- TASK: Below are some records. Copy every line in them that holds "dataset".

+++

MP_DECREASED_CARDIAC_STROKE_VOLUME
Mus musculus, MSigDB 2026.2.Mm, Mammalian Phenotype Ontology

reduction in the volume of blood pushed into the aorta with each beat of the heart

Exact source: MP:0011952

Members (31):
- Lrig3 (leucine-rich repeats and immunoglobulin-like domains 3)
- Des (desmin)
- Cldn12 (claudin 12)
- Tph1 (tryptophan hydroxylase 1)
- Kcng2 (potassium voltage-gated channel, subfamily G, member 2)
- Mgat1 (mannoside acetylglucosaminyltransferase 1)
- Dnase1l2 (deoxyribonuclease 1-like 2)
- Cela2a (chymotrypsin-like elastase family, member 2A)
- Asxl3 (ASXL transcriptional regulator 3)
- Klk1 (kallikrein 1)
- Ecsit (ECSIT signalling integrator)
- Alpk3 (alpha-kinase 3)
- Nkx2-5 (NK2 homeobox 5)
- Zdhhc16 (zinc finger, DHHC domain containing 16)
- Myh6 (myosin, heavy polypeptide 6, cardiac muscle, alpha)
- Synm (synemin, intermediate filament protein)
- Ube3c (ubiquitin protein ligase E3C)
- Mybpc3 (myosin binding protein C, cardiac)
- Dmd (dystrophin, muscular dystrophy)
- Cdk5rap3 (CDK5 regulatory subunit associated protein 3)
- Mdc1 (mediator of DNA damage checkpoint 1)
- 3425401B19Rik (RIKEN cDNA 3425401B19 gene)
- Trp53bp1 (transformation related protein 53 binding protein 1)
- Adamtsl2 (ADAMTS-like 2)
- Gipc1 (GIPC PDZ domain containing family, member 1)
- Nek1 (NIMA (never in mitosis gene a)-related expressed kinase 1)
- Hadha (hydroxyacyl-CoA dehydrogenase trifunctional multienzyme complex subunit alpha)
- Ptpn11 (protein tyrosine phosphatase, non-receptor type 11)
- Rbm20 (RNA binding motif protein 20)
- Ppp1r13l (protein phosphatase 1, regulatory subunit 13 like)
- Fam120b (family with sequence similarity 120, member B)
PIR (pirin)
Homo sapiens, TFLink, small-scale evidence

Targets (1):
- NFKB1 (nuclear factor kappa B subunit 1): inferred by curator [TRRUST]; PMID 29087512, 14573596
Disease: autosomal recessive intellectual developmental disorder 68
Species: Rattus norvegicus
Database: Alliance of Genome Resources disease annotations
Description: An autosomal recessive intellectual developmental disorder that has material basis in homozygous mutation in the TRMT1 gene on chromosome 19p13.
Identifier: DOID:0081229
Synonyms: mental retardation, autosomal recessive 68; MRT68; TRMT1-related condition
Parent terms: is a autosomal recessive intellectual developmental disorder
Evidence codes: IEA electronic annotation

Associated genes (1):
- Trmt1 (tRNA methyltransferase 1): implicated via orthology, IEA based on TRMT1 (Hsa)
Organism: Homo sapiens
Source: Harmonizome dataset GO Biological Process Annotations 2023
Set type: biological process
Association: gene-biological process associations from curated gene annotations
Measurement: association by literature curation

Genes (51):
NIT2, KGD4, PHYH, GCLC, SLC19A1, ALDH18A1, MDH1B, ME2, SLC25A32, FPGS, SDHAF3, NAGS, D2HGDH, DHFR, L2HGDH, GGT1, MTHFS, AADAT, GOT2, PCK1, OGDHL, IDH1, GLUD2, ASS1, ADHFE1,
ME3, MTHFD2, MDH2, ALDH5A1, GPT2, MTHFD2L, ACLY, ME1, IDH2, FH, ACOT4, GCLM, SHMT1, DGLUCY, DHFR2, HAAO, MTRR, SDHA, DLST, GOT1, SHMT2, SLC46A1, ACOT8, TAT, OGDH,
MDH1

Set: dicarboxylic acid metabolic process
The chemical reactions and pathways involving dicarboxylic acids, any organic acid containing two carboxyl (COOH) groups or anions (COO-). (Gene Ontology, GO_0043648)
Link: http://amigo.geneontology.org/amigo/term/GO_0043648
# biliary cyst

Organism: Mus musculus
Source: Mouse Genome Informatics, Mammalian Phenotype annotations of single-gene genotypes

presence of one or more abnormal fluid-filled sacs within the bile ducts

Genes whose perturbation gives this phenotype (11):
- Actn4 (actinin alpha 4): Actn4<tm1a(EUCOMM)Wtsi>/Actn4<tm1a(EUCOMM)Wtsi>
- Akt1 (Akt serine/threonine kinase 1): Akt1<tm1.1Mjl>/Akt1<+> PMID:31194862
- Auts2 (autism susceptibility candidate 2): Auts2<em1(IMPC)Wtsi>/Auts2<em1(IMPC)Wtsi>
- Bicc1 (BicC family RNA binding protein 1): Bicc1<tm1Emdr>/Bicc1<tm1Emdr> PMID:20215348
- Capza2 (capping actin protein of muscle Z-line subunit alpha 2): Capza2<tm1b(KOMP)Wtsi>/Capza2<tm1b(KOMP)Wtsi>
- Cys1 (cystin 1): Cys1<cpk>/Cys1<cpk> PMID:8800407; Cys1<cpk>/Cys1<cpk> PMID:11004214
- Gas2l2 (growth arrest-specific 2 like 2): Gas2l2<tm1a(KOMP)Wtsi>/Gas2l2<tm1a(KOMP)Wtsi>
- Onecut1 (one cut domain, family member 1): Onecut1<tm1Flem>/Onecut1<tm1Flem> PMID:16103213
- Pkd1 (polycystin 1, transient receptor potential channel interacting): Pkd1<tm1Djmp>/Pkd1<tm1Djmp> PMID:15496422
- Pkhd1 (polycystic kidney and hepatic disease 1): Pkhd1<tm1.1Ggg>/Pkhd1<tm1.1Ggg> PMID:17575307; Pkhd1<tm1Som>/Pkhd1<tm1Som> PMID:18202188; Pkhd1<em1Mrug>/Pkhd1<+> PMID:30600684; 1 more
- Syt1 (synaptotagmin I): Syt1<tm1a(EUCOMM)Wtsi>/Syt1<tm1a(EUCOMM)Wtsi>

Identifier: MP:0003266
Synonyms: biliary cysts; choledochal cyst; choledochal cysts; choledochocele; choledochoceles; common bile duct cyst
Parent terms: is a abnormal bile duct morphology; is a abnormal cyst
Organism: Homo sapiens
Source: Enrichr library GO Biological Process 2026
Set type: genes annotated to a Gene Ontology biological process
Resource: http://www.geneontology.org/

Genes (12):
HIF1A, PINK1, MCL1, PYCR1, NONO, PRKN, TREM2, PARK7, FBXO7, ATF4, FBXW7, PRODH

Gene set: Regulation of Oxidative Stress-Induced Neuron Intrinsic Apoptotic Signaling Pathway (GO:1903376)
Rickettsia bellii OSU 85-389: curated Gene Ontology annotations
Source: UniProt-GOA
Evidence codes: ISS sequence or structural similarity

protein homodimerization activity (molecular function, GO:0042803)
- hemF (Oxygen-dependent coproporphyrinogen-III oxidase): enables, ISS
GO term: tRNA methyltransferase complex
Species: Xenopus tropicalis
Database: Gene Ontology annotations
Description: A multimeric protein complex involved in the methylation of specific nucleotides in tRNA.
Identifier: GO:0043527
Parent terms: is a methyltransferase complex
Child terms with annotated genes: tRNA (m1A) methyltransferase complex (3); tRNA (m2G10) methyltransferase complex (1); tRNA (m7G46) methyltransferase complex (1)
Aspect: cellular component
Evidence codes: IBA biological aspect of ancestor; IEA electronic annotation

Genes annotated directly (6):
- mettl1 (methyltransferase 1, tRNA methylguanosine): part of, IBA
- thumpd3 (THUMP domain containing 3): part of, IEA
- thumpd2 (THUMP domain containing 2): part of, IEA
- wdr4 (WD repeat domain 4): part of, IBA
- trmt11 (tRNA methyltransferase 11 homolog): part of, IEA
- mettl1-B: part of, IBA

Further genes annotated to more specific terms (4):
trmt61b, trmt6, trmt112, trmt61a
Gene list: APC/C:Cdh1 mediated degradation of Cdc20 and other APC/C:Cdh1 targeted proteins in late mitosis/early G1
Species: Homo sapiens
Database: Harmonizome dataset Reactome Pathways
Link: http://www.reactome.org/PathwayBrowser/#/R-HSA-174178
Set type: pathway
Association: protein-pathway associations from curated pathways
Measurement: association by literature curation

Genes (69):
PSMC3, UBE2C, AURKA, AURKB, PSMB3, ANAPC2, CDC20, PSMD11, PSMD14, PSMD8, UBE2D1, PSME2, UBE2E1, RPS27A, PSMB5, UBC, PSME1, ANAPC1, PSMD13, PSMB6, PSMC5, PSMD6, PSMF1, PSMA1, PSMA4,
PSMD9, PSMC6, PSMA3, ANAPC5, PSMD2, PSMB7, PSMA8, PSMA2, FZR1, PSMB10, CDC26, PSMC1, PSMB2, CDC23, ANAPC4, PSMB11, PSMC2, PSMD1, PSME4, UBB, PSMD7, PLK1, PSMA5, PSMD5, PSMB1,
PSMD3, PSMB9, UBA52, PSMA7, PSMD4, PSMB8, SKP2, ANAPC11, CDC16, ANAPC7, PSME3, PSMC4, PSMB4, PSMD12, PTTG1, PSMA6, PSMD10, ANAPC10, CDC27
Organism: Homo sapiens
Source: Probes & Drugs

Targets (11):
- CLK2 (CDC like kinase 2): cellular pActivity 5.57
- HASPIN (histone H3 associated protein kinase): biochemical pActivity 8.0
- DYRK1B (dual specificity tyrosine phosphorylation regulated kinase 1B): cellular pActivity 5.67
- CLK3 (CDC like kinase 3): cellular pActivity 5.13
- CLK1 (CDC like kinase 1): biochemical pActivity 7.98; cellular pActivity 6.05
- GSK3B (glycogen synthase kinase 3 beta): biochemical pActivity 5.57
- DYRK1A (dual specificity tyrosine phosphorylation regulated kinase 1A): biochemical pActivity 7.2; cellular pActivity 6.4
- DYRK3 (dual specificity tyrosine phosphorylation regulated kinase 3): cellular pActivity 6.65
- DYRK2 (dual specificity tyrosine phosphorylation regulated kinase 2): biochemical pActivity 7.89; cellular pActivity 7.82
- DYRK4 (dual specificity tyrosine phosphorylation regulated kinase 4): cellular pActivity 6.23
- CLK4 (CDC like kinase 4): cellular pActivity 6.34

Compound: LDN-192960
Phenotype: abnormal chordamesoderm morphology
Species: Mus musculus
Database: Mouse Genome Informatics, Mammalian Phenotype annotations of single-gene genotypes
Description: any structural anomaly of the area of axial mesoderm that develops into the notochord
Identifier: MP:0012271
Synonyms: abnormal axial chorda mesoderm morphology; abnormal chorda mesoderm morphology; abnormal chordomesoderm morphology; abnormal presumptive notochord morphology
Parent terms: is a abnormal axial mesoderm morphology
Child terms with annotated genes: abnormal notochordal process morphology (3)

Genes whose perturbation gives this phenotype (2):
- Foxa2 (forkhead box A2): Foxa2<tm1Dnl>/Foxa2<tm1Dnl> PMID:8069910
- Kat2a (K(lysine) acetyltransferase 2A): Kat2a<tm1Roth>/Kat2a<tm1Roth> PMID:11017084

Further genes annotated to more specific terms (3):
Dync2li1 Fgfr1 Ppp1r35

+++

- SOLUTION TO THIS PROBLEM:
Source: Harmonizome dataset GO Biological Process Annotations 2023
Database: Harmonizome dataset Reactome Pathways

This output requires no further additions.